C’est pourquoi la première chose que j’ai voulu mettre en place au sein du cabinet, avant même d’évoquer les process, a été la sensibilisation de mes équipes (actuelles et futures) aux enjeux et aux risques de cybercriminalité. Mes équipes sont régulièrement formées et chaque nouvelle personne en intégrant la structure doit signer un document au sein duquel elle confirme comprendre les enjeux, les mesures prises et s’engage à les respecter. Bien sûr, les formations doivent être régulièrement renouvelées et nous faisons un point sur ces questions au moins une fois par mois.

Si vous ne vous sentez pas suffisamment à l'aise avec ces questions, vous pouvez demander à vos équipes qu’elles se forment en utilisant le MOOC gratuit proposé par l’ANSSI ici : https://secnumacademie.gouv.fr

Les étapes à respecter pour sécuriser son cabinet

Par la suite, et comme l’expose le guide réalisé par le CNB, nous avons cartographié nos risques.

Ceux-ci sont plus faibles que pour d'autres structures : nos équipements informatiques, les outils utilisés pour les contrôler et sécuriser à distance, mais également la localisation de nos données, l’interdiction d’usage de wifi public, la modification régulière de nos mots de passe, nos process de facturation etc nous permettent d’en réduire significativement la portée. Nous n’avons toutefois pas éliminés tous les risques mais cette première réflexion nous a permis de contracter avec notre assureur une police d’assurance spécifique, adaptée à la taille de notre entreprise et à nos risques réels.

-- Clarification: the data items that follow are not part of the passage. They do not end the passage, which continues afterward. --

GO term: diacylglycerol O-acyltransferase activity
Species: Drosophila melanogaster
Database: Gene Ontology annotations
Description: Catalysis of the reaction: acyl-CoA + 1,2-diacylglycerol = CoA + triacylglycerol.
Identifier: GO:0004144
Parent terms: is a acylglycerol O-acyltransferase activity
Aspect: molecular function
Evidence codes: IBA biological aspect of ancestor; IDA direct assay; IEA electronic annotation; ISS sequence or structural similarity

Genes annotated directly (4):
- Dgat2 (Diacylglycerol O-acyltransferase 2): enables, ISS; IBA
- mdy (midway): enables, IDA PMID:11973306; IEA; IBA
- CG1946 (uncharacterized protein): enables, ISS; IBA
- CG1941 (uncharacterized protein): enables, ISS; IBA
Phenotype: spermatocyte ring canal
Species: Drosophila melanogaster
Database: FlyBase phenotype annotations (phenotypic class, or the anatomical structure affected)
Description: Cytoplasmic bridge that connects the 16 primary spermatocytes in a cyst.
Identifier: FBbt:00004939
Parent terms: is a ring canal; is a male-specific anatomical entity; part of primary spermatocyte cyst

Genes whose perturbation gives this phenotype (6):
- asp (abnormal spindle): asp<DD4> PMID:11870210
- chic (chickadee): chic<unspecified> PMID:10381388
- Klp3A (Kinesin-like protein at 3A): Klp3A<63e4> PMID:10381388
- nesd (nessun dorma): nesd<EY08338> PMID:21187330
- tra (transformer): tra<hs.PM> PMID:10525184
- tsr (twinstar): tsr<1> PMID:10381388
Organism: Homo sapiens
Source: Harmonizome dataset DISEASES Text-mining Gene-Disease Association Evidence Scores
Set type: disease
Association: gene-disease associations from automated text-mining of biomedical literature
Measurement: association by text-mining

Genes (95):
- KRT80 (keratin 80)
- GP6 (glycoprotein VI platelet)
- GP5 (glycoprotein V platelet)
- CDKN2A (cyclin dependent kinase inhibitor 2A)
- MORF4L2 (mortality factor 4 like 2)
- ACP7 (acid phosphatase 7, tartrate resistant (putative))
- MRFAP1 (Morf4 family associated protein 1)
- RUBCNL (rubicon like autophagy enhancer)
- PPP1R7 (protein phosphatase 1 regulatory subunit 7)
- TP53 (tumor protein p53)
- MTMR12 (myotubularin related protein 12)
- CINP (cyclin dependent kinase 2 interacting protein)
- FHIT (fragile histidine triad diadenosine triphosphatase)
- ACSBG1 (acyl-CoA synthetase bubblegum family member 1)
- KRT17 (keratin 17)
- NPTX1 (neuronal pentraxin 1)
- SPRR1B (small proline rich protein 1B)
- LHX6 (LIM homeobox 6)
- IVL (involucrin)
- AKTIP (AKT interacting protein)
- SMARCC1 (SWI/SNF related BAF chromatin remodeling complex subunit C1)
- IFNG (interferon gamma)
- CLDN2 (claudin 2)
- PLIN3 (perilipin 3)
- BCL2 (BCL2 apoptosis regulator)
- OLFM4 (olfactomedin 4)
- LGALS7B (galectin 7B)
- CCL19 (C-C motif chemokine ligand 19)
- CA2 (carbonic anhydrase 2)
- POLB (DNA polymerase beta)
- PDCD5 (programmed cell death 5)
- CCND1 (cyclin D1)
- IFNGR2 (interferon gamma receptor 2)
- KRT8 (keratin 8)
- XRCC5 (X-ray repair cross complementing 5)
- AADACL3 (arylacetamide deacetylase like 3)
- NBPF8 (NBPF member 8)
- ZNF217 (zinc finger protein 217)
- NT5C2 (5'-nucleotidase, cytosolic II)
- MPG (N-methylpurine DNA glycosylase)
- CCNG1 (cyclin G1)
- HRAS (HRas proto-oncogene, GTPase)
- CIP2A (cellular inhibitor of PP2A)
- PCNA (proliferating cell nuclear antigen)
- HLA-C (major histocompatibility complex, class I, C)
- KRT13 (keratin 13)
- MUL1 (mitochondrial E3 ubiquitin protein ligase 1)
- SLC45A2 (solute carrier family 45 member 2)
- HLA-G (major histocompatibility complex, class I, G)
- CD4 (CD4 molecule)
- CD68 (CD68 molecule)
- CSTA (cystatin A)
- MYC (MYC proto-oncogene, bHLH transcription factor)
- OSCAR (osteoclast associated Ig-like receptor)
- PPP1R14A (protein phosphatase 1 regulatory inhibitor subunit 14A)
- KRT4 (keratin 4)
- HLA-DQB3 (major histocompatibility complex, class II, DQ beta 3)
- MIB1 (MIB E3 ubiquitin protein ligase 1)
- CDC6 (cell division cycle 6)
- BARD1 (BRCA1 associated RING domain 1)
- DAXX (death domain associated protein)
- CCNA1 (cyclin A1)
- RHOB (ras homolog family member B)
- HHAT (hedgehog acyltransferase)
- NCOR1 (nuclear receptor corepressor 1)
- S100A9 (S100 calcium binding protein A9)
- PTGS2 (prostaglandin-endoperoxide synthase 2)
- TFPI2 (tissue factor pathway inhibitor 2)
- KRT10 (keratin 10)
- MTDH (metadherin)
- CFLAR (CASP8 and FADD like apoptosis regulator)
- CD22 (CD22 molecule)
- CDH1 (cadherin 1)
- CD247 (CD247 molecule)
- EEF1A1 (eukaryotic translation elongation factor 1 alpha 1)
- HLA-B (major histocompatibility complex, class I, B)
- CARD17P (caspase recruitment domain family member 17, pseudogene)
- IFNGR1 (interferon gamma receptor 1)
- SLC2A1 (solute carrier family 2 member 1)
- ANOS1 (anosmin 1)
- NBPF10 (NBPF member 10)
- RB1 (RB transcriptional corepressor 1)
- IHH (Indian hedgehog signaling molecule)
- PSMC6 (proteasome 26S subunit, ATPase 6)
- MCM7 (minichromosome maintenance complex component 7)
- IL10 (interleukin 10)
- YY1 (YY1 transcription factor)
- HLA-A (major histocompatibility complex, class I, A)
- DAPK1 (death associated protein kinase 1)
- ADCYAP1 (adenylate cyclase activating polypeptide 1)
- CDC25C (cell division cycle 25C)
- OR10T2 (olfactory receptor family 10 subfamily T member 2)
- LGALS7 (galectin 7)
- IL2 (interleukin 2)
- HLA-DQB1 (major histocompatibility complex, class II, DQ beta 1)

Set: cervix uteri carcinoma in situ
Disease: achalasia
Species: Homo sapiens
Database: Alliance of Genome Resources disease annotations
Description: An esophageal disease that is characterized by an inability of the esophagus to move food toward the stomach resulting from the lower esophogeal sphincter not fully relaxing during swallowing.
Identifier: DOID:9164
Synonyms: achalasia of cardia; achalasia of esophagus; achalasias; cardiospasm; cardiospasms; esophageal achalasia
Parent terms: is a dyskinesia of esophagus
Child terms with annotated genes: triple-A syndrome (1); neurodevelopmental disorder with achalasia, polyneuropathy, and alacrima (1); Familial Esophageal Achalasia (1)
Evidence codes: IAGP association of genotype and phenotype; IEA electronic annotation

Associated genes (8):
- AAAS (aladin WD repeat nucleoporin): implicated, IAGP PMID:16098009
- BUD13 (BUD13 spliceosome associated protein): implicated, IAGP
- HLA-DQA1 (major histocompatibility complex, class II, DQ alpha 1): implicated, IAGP PMID:11837716
- HLA-DQB1 (major histocompatibility complex, class II, DQ beta 1): implicated, IAGP PMID:11837716; IAGP PMID:30788115; IAGP PMID:30092016
- LMNA (lamin A/C): implicated via orthology, IEA based on Lmna (Mmu)
- NOS1 (nitric oxide synthase 1): implicated via orthology, IEA based on Nos1 (Mmu)
- SPRY2 (sprouty RTK signaling antagonist 2): implicated via orthology, IEA based on Spry2 (Mmu)
- VIPR1 (vasoactive intestinal peptide receptor 1): implicated, IAGP PMID:19309439

Further genes annotated to more specific terms (2):
NDC1, GMPPA
Organism: Schizosaccharomyces pombe
Source: Gene Ontology annotations
Aspect: molecular function
Evidence codes: EXP inferred from experiment; IBA biological aspect of ancestor; IDA direct assay; IEA electronic annotation; IPI physical interaction

Genes annotated directly (7):
- ebs1 (EST1 family protein): enables, IBA
- est1: enables, IPI with ter1 PMID:29422503
- lsm3 (U6 snRNP-associated protein Lsm3): enables, IDA (has input ter1) PMID:29422503
- nop10 (snoRNP complex protein): enables, IBA
- pof8 (LARP7 family RNA-binding protein Pof8/Lar7): enables, IPI with ter1 (part of telomerase RNA stabilization; part of telomerase catalytic core complex assembly) PMID:29422501; IPI with ter1 (part of telomerase catalytic core complex assembly) PMID:29422503; IPI with ter1 PMID:33378677; IEA
- ssb1 (DNA replication factor A subunit Ssb1): enables, EXP (has input ter1) PMID:22354040
- trt1: enables, IPI with ter1 (part of telomerase catalytic core complex assembly) PMID:29422503; IBA

GO term: telomerase RNA binding
Binding to the telomerase RNA template.
Identifier: GO:0070034
Parent terms: is a RNA binding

Ensuite, la question est venue de celle des habilitations et autorisations. Il est aujourd’hui possible d’ouvrir des accès aux permissions variables selon nos collaborateurs parfois restreints, parfois entièrement ouverts pour faciliter la délégation mais également limiter les risques. On ne peut par exemple souscrire un nouveau logiciel au sein de mon cabinet, même une solution gratuite, sans m’en parler au préalable. On ne peut non plus utiliser certains outils (ou y renseigner certaines données) sans mon aval. Et bien sûr, on n’utilise pas Canva pour faire un joli tableau récapitulatif de tous les mots de passe (histoire vraie !). Si cela a pu créer un peu de frustration au départ, les équipes le comprennent désormais très bien.

Enfin, et c'est le plus important pour moi, nous avons mis en place un process pour que toute personne de l’équipe puisse savoir ce qu’elle peut faire seule, avec aval préalable ou pas du tout. Et ça paye : mes équipes identifient désormais lorsqu’un lien parait anormal et vont vérifier son origine. Mieux encore elle n’hésite pas à contacter notre client, prospect ou fournisseur pour vérifier s’il s’agit d’un envoi réel de leur part(en utilisant les données qu’ils connaissent et qui sont sécurisées autre part, et non directement sur l’email suspecté). Et bien sûr, nous limitons les envois de pièces par email.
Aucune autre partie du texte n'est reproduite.